EXERCISE REQUIREMENTS
Print the data below exactly, but only the lines from the one containing "enoyl-CoA hydratase: DCO16_00790." down to the one containing "Lj1g3v1182250 Lj1g3v1207840 Lj1g3v1207850", inclusive.

BEGIN STUDY MATERIAL

A KEGG organism pathway
Organism: Polynucleobacter antarcticus (Prokaryotes > Bacteria > Betaproteobacteria > Polynucleobacter)
Only part of this genome's gene assignments is listed here.

[Reactions]
* 5-Carboxy-2-pentenoyl-CoA => (3S)-3-Hydroxyadipyl-CoA. 5-Carboxy-2-pentenoyl-CoA + H2O <=> (3S)-3-Hydroxyadipyl-CoA (R06942, EC 4.2.1.17). Catalysed by enoyl-CoA hydratase: DCO16_00790.

Name of this pathway: Caprolactam degradation - Polynucleobacter antarcticus
KEGG pathway pani00930
Class: Metabolism > Xenobiotics biodegradation and metabolism
A KEGG organism pathway
Organism: Catellatospora sp. IY07-71 (Prokaryotes > Bacteria > Actinomycetota > Catellatospora)

Reactions
  trans,trans-Farnesyl diphosphate => (1E,4S,5E,7R)-Germacra-1(10),5-dien-11-ol. trans,trans-Farnesyl diphosphate + H2O <=> (1E,4S,5E,7R)-Germacra-1(10),5-dien-11-ol + Diphosphate (R07647, EC 4.2.3.22). Catalysed by germacradienol/geosmin synthase: cyc2 (CS0771_03970).
  (1E,4S,5E,7R)-Germacra-1(10),5-dien-11-ol => Geosmin. (1E,4S,5E,7R)-Germacra-1(10),5-dien-11-ol + H2O <=> Geosmin + Acetone (R09487, EC 4.1.99.16). Catalysed by germacradienol/geosmin synthase: cyc2.
  trans,trans-Farnesyl diphosphate => (-)-Germacrene D. trans,trans-Farnesyl diphosphate <=> (-)-Germacrene D + Diphosphate (R07648, EC 4.2.3.75). Catalysed by germacradienol/geosmin synthase: cyc2.

This pathway is Sesquiterpenoid and triterpenoid biosynthesis - Catellatospora sp. IY07-71.
KEGG pathway cati00909
Class: Metabolism > Metabolism of terpenoids and polyketides
Lj1g3v0450200 Lj1g3v0450210 Lj1g3v0514240 Lj1g3v0536730 Lj1g3v0559040 Lj1g3v0593740 Lj1g3v0705440 Lj1g3v0728010 Lj1g3v0785920 Lj1g3v0786020 Lj1g3v0898780 Lj1g3v0913230 Lj1g3v0948530 Lj1g3v0984230 Lj1g3v1008790 Lj1g3v1031180 Lj1g3v1077810 Lj1g3v1079510 Lj1g3v1079520 Lj1g3v1079530 Lj1g3v1089780 Lj1g3v1091420 Lj1g3v1092570 Lj1g3v1147300 Lj1g3v1180810
Lj1g3v1182250 Lj1g3v1207840 Lj1g3v1207850 Lj1g3v1222530 Lj1g3v1289040 Lj1g3v1486230 Lj1g3v1498440 Lj1g3v1526050 Lj1g3v1560150 Lj1g3v1560160 Lj1g3v1560170 Lj1g3v1561370 Lj1g3v1599140 Lj1g3v1638750 Lj1g3v1651350 Lj1g3v1665470 Lj1g3v1718990 Lj1g3v1720050 Lj1g3v1720060 Lj1g3v1785950 Lj1g3v1787760 Lj1g3v1788060 Lj1g3v1788410 Lj1g3v1788420 Lj1g3v1812240
Lj1g3v1842270 Lj1g3v1929140 Lj1g3v1932510 Lj1g3v2068800 Lj1g3v2095900 Lj1g3v2100390 Lj1g3v2112650 Lj1g3v2140850 Lj1g3v2140860 Lj1g3v2172860 Lj1g3v2173100 Lj1g3v2281710 Lj1g3v2294940 Lj1g3v2296490 Lj1g3v2315420 Lj1g3v2337910 Lj1g3v2371110 Lj1g3v2390160 Lj1g3v2404370 Lj1g3v2405420 Lj1g3v2405430 Lj1g3v2512640 Lj1g3v2534850 Lj1g3v2534880 Lj1g3v2534960
Lj1g3v2534990 Lj1g3v2582310 Lj1g3v2611470 Lj1g3v2611480 Lj1g3v2611610 Lj1g3v2625940 Lj1g3v2626150 Lj1g3v2627450 Lj1g3v2894980 Lj1g3v2926280 Lj1g3v2938590 Lj1g3v2942030 Lj1g3v2942040 Lj1g3v2979300 Lj1g3v2983460 Lj1g3v3116330 Lj1g3v3300010 Lj1g3v3300020 Lj1g3v3316260.2 Lj1g3v3329340 Lj1g3v3404300 Lj1g3v3438820 Lj1g3v3441200 Lj1g3v3441330 Lj1g3v3441340
Lj1g3v3560230 Lj1g3v3560240 Lj1g3v3608430 Lj1g3v3690400 Lj1g3v3704790 Lj1g3v3833820 Lj1g3v3834030 Lj1g3v3834190 Lj1g3v3847360 Lj1g3v3848510 Lj1g3v3858540 Lj1g3v3892270 Lj1g3v3904150 Lj1g3v3904650 Lj1g3v3918110 Lj1g3v3943540 Lj1g3v3944880 Lj1g3v3948210 Lj1g3v4047190 Lj1g3v4047250 Lj1g3v4047270 Lj1g3v4058660 Lj1g3v4081910 Lj1g3v4081950 Lj1g3v4093330
Lj1g3v4093340 Lj1g3v4093350 Lj1g3v4182260 Lj1g3v4226780 Lj1g3v4241080 Lj1g3v4241120 Lj1g3v4317590 Lj1g3v4449250 Lj1g3v4450460 Lj1g3v4485320 Lj1g3v4515810 Lj1g3v4515910 Lj1g3v4551210 Lj1g3v4564870 Lj1g3v4578420 Lj1g3v4578510 Lj1g3v4578660 Lj1g3v4578910 Lj1g3v4752730 Lj1g3v4752740 Lj1g3v4753210 Lj1g3v4764190 Lj1g3v4764330 Lj1g3v4764630 Lj1g3v4805300
Lj1g3v4807370 Lj1g3v4820040 Lj1g3v4830150 Lj1g3v4830160 Lj1g3v4830350 Lj1g3v4850520 Lj1g3v4875700 Lj1g3v4916350 Lj1g3v4920010 Lj1g3v4931350 Lj1g3v4955190 Lj1g3v4957650 Lj1g3v4998440 Lj1g3v5031290 Lj1g3v5033370 Lj1g3v5060400 Lj1g3v5060750 Lj2g3v0000170 Lj2g3v0025850 Lj2g3v0076280 Lj2g3v0136350 Lj2g3v0136390 Lj2g3v0146710 Lj2g3v0156860 Lj2g3v0167090
Lj2g3v0190540 Lj2g3v0190550 Lj2g3v0227030 Lj2g3v0248390 Lj2g3v0248500 Lj2g3v0252140 Lj2g3v0287020 Lj2g3v0346180 Lj2g3v0523310 Lj2g3v0533580 Lj2g3v0620940 Lj2g3v0620950 Lj2g3v0621030 Lj2g3v0621390 Lj2g3v0632810 Lj2g3v0636140 Lj2g3v0687990 Lj2g3v0741760 Lj2g3v0741770 Lj2g3v0765350 Lj2g3v0765360 Lj2g3v0776900 Lj2g3v0777020 Lj2g3v0777400 Lj2g3v0782640
Lj2g3v0824660 Lj2g3v0834830 Lj2g3v0908560 Lj2g3v0911630 Lj2g3v0911710 Lj2g3v0914880 Lj2g3v0914890 Lj2g3v0914920 Lj2g3v0917310 Lj2g3v0917330 Lj2g3v0945240 Lj2g3v1014140 Lj2g3v1014360 Lj2g3v1022520 Lj2g3v1022640 Lj2g3v1034680 Lj2g3v1080720 Lj2g3v1102970 Lj2g3v1130650 Lj2g3v1155430 Lj2g3v1155540 Lj2g3v1168740 Lj2g3v1168760 Lj2g3v1266110 Lj2g3v1277350
Lj2g3v1277710 Lj2g3v1279980 Lj2g3v1293180 Lj2g3v1349410 Lj2g3v1366030 Lj2g3v1378980 Lj2g3v1389370 Lj2g3v1392650 Lj2g3v1415070 Lj2g3v1415160 Lj2g3v1520910 Lj2g3v1532990 Lj2g3v1549500 Lj2g3v1549580 Lj2g3v1549730 Lj2g3v1550400 Lj2g3v1589600 Lj2g3v1644360 Lj2g3v1693170 Lj2g3v1728960 Lj2g3v1730210 Lj2g3v1744980 Lj2g3v1779750 Lj2g3v1828650 Lj2g3v1880870
Lj2g3v1925670 Lj2g3v1984150 Lj2g3v1984670 Lj2g3v1985040 Lj2g3v1985330 Lj2g3v1985380 Lj2g3v1986450 Lj2g3v1986460 Lj2g3v1988650 Lj2g3v1988660 Lj2g3v2029950 Lj2g3v2084410 Lj2g3v2087990 Lj2g3v2771160 Lj2g3v2843380 Lj2g3v2843400 Lj2g3v2843690 Lj2g3v2959640 Lj2g3v3021720 Lj2g3v3086510 Lj2g3v3109910 Lj2g3v3121060 Lj2g3v3125480 Lj2g3v3224440 Lj2g3v3318850
Lj2g3v3334930 Lj2g3v3338970 Lj2g3v3339140 Lj3g3v0030660 Lj3g3v0030670 Lj3g3v0075780 Lj3g3v0140690 Lj3g3v0140700 Lj3g3v0275700 Lj3g3v0290020 Lj3g3v0323330 Lj3g3v0339190 Lj3g3v0421660 Lj3g3v0428730 Lj3g3v0428990 Lj3g3v0429570 Lj3g3v0460940 Lj3g3v0460960 Lj3g3v0461030 Lj3g3v0461060 Lj3g3v0461760 Lj3g3v0478200 Lj3g3v0669080 Lj3g3v0708190 Lj3g3v0744740
Lj3g3v0755500 Lj3g3v0755750 Lj3g3v0807810 Lj3g3v0824970 Lj3g3v0893760 Lj3g3v0895900 Lj3g3v0895910 Lj3g3v0937990 Lj3g3v0948860 Lj3g3v0950700 Lj3g3v0950890 Lj3g3v0950990 Lj3g3v0965710 Lj3g3v0966160 Lj3g3v0966390 Lj3g3v0999850 Lj3g3v1010980 Lj3g3v1015410 Lj3g3v1015460 Lj3g3v1048910 Lj3g3v1075190 Lj3g3v1128940 Lj3g3v1129020 Lj3g3v1132350 Lj3g3v1132630
Lj3g3v1145890 Lj3g3v1261180 Lj3g3v1262270 Lj3g3v1272300 Lj3g3v1295830 Lj3g3v1310590 Lj3g3v1341630 Lj3g3v1404050 Lj3g3v1404130 Lj3g3v1404140 Lj3g3v1407440 Lj3g3v1487200 Lj3g3v1603830 Lj3g3v1662460 Lj3g3v1694660 Lj3g3v1716750 Lj3g3v1739240 Lj3g3v1774160 Lj3g3v1788940 Lj3g3v1789030 Lj3g3v1789040 Lj3g3v1800410 Lj3g3v1855730 Lj3g3v1876290 Lj3g3v1981160
Lj3g3v1993860 Lj3g3v2172660 Lj3g3v2172680 Lj3g3v2188160 Lj3g3v2236800 Lj3g3v2283450 Lj3g3v2316780 Lj3g3v2441850 Lj3g3v2481980 Lj3g3v2515210 Lj3g3v2519990 Lj3g3v2576380 Lj3g3v2576390 Lj3g3v2576560 Lj3g3v2576700 Lj3g3v2645600 Lj3g3v2661960 Lj3g3v2661980 Lj3g3v2667530 Lj3g3v2691710 Lj3g3v2693160 Lj3g3v2733960 Lj3g3v2742980 Lj3g3v2743000 Lj3g3v2743010
Lj3g3v2848890 Lj3g3v2909720 Lj3g3v2984990 Lj3g3v3006460 Lj3g3v3016590 Lj3g3v3033170 Lj3g3v3085780 Lj3g3v3188410 Lj3g3v3213270 Lj3g3v3236690 Lj3g3v3314940 Lj3g3v3363550 Lj3g3v3376520 Lj3g3v3386870 Lj3g3v3430210 Lj3g3v3475760 Lj3g3v3527450 Lj3g3v3527570 Lj3g3v3553960 Lj3g3v3553990 Lj3g3v3617740 Lj3g3v3668660 Lj3g3v3765490 Lj4g3v0037550 Lj4g3v0048630
Lj4g3v0148860 Lj4g3v0166330 Lj4g3v0177590 Lj4g3v0280820 Lj4g3v0310490 Lj4g3v0332630 Lj4g3v0336180 Lj4g3v0450250 Lj4g3v0451170 Lj4g3v0510130 Lj4g3v0510280 Lj4g3v0510310 Lj4g3v0524590 Lj4g3v0620440 Lj4g3v0620490 Lj4g3v0620500 Lj4g3v0669620 Lj4g3v0680920 Lj4g3v0684240 Lj4g3v0770890 Lj4g3v0843240 Lj4g3v0924520 Lj4g3v0949930 Lj4g3v0959990 Lj4g3v0975460
Lj4g3v1062270 Lj4g3v1062280 Lj4g3v1083800 Lj4g3v1086100 Lj4g3v1092840 Lj4g3v1153080 Lj4g3v1153130 Lj4g3v1212380 Lj4g3v1223710 Lj4g3v1286110 Lj4g3v1287410 Lj4g3v1329310 Lj4g3v1329960 Lj4g3v1330470 Lj4g3v1330790 Lj4g3v1331670 Lj4g3v1331680 Lj4g3v1331690 Lj4g3v1332990 Lj4g3v1334760 Lj4g3v1388300 Lj4g3v1389160 Lj4g3v1440810 Lj4g3v1645650 Lj4g3v1682000
Lj4g3v1736090 Lj4g3v1880340 Lj4g3v1881040 Lj4g3v1881410 Lj4g3v1894740 Lj4g3v1894850 Lj4g3v1936540 Lj4g3v1946670 Lj4g3v1987800 Lj4g3v2093830 Lj4g3v2120520 Lj4g3v2121740 Lj4g3v2172970 Lj4g3v2214800 Lj4g3v2215560 Lj4g3v2253650 Lj4g3v2374850 Lj4g3v2511700 Lj4g3v2551460 Lj4g3v2573930 Lj4g3v2578170 Lj4g3v2618610 Lj4g3v2631030 Lj4g3v2631040 Lj4g3v2644170
Lj4g3v2678620 Lj4g3v2800420 Lj4g3v2860590 Lj4g3v2951130 Lj4g3v3045110 Lj4g3v3060470 Lj4g3v3099540 Lj4g3v3114120 Lj5g3v0034250 Lj5g3v0083000 Lj5g3v0085080 Lj5g3v0090530 Lj5g3v0104710 Lj5g3v0108360 Lj5g3v0122180 Lj5g3v0175600 Lj5g3v0291760 Lj5g3v0291770 Lj5g3v0296180 Lj5g3v0296200 Lj5g3v0296220 Lj5g3v0308820 Lj5g3v0391400 Lj5g3v0391410 Lj5g3v0402680
Lj5g3v0402690 Lj5g3v0404870 Lj5g3v0469100 Lj5g3v0507990 Lj5g3v0526510 Lj5g3v0614740 Lj5g3v0615650 Lj5g3v0616420 Lj5g3v0626730 Lj5g3v0626970 Lj5g3v0630160 Lj5g3v0641510 Lj5g3v0659710 Lj5g3v0670030 Lj5g3v0735760 Lj5g3v0769460 Lj5g3v0817530 Lj5g3v0842390 Lj5g3v0842400 Lj5g3v0875990 Lj5g3v0876030 Lj5g3v0890620 Lj5g3v0931440 Lj5g3v0941710 Lj5g3v0962750
Lj5g3v0976200 Lj5g3v1001980 Lj5g3v1003570 Lj5g3v1014880 Lj5g3v1015130 Lj5g3v1015770 Lj5g3v1062560 Lj5g3v1117150 Lj5g3v1131810 Lj5g3v1174280 Lj5g3v1174290 Lj5g3v1174440 Lj5g3v1204380 Lj5g3v1206660 Lj5g3v1206670 Lj5g3v1329800 Lj5g3v1412690 Lj5g3v1415260 Lj5g3v1427660 Lj5g3v1452230 Lj5g3v1483540 Lj5g3v1533350 Lj5g3v1533430 Lj5g3v1536600 Lj5g3v1538700
Lj5g3v1774560 Lj5g3v1774890 Lj5g3v1774920 Lj5g3v1815180 Lj5g3v1815190 Lj5g3v1849430 Lj5g3v1849440 Lj5g3v1849450 Lj5g3v1956980 Lj5g3v1998910 Lj5g3v2027300 Lj5g3v2029630 Lj5g3v2045370 Lj5g3v2045380 Lj5g3v2045390 Lj5g3v2045930 Lj5g3v2057430 Lj5g3v2151490 Lj5g3v2302930 Lj6g3v0000200 Lj6g3v0030170 Lj6g3v0057790 Lj6g3v0085430 Lj6g3v0292000 Lj6g3v0463420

END STUDY MATERIAL

WRITTEN ANSWER
* 5-Carboxy-2-pentenoyl-CoA => (3S)-3-Hydroxyadipyl-CoA. 5-Carboxy-2-pentenoyl-CoA + H2O <=> (3S)-3-Hydroxyadipyl-CoA (R06942, EC 4.2.1.17). Catalysed by enoyl-CoA hydratase: DCO16_00790.

Name of this pathway: Caprolactam degradation - Polynucleobacter antarcticus
KEGG pathway pani00930
Class: Metabolism > Xenobiotics biodegradation and metabolism
A KEGG organism pathway
Organism: Catellatospora sp. IY07-71 (Prokaryotes > Bacteria > Actinomycetota > Catellatospora)

Reactions
  trans,trans-Farnesyl diphosphate => (1E,4S,5E,7R)-Germacra-1(10),5-dien-11-ol. trans,trans-Farnesyl diphosphate + H2O <=> (1E,4S,5E,7R)-Germacra-1(10),5-dien-11-ol + Diphosphate (R07647, EC 4.2.3.22). Catalysed by germacradienol/geosmin synthase: cyc2 (CS0771_03970).
  (1E,4S,5E,7R)-Germacra-1(10),5-dien-11-ol => Geosmin. (1E,4S,5E,7R)-Germacra-1(10),5-dien-11-ol + H2O <=> Geosmin + Acetone (R09487, EC 4.1.99.16). Catalysed by germacradienol/geosmin synthase: cyc2.
  trans,trans-Farnesyl diphosphate => (-)-Germacrene D. trans,trans-Farnesyl diphosphate <=> (-)-Germacrene D + Diphosphate (R07648, EC 4.2.3.75). Catalysed by germacradienol/geosmin synthase: cyc2.

This pathway is Sesquiterpenoid and triterpenoid biosynthesis - Catellatospora sp. IY07-71.
KEGG pathway cati00909
Class: Metabolism > Metabolism of terpenoids and polyketides
Lj1g3v0450200 Lj1g3v0450210 Lj1g3v0514240 Lj1g3v0536730 Lj1g3v0559040 Lj1g3v0593740 Lj1g3v0705440 Lj1g3v0728010 Lj1g3v0785920 Lj1g3v0786020 Lj1g3v0898780 Lj1g3v0913230 Lj1g3v0948530 Lj1g3v0984230 Lj1g3v1008790 Lj1g3v1031180 Lj1g3v1077810 Lj1g3v1079510 Lj1g3v1079520 Lj1g3v1079530 Lj1g3v1089780 Lj1g3v1091420 Lj1g3v1092570 Lj1g3v1147300 Lj1g3v1180810
Lj1g3v1182250 Lj1g3v1207840 Lj1g3v1207850 Lj1g3v1222530 Lj1g3v1289040 Lj1g3v1486230 Lj1g3v1498440 Lj1g3v1526050 Lj1g3v1560150 Lj1g3v1560160 Lj1g3v1560170 Lj1g3v1561370 Lj1g3v1599140 Lj1g3v1638750 Lj1g3v1651350 Lj1g3v1665470 Lj1g3v1718990 Lj1g3v1720050 Lj1g3v1720060 Lj1g3v1785950 Lj1g3v1787760 Lj1g3v1788060 Lj1g3v1788410 Lj1g3v1788420 Lj1g3v1812240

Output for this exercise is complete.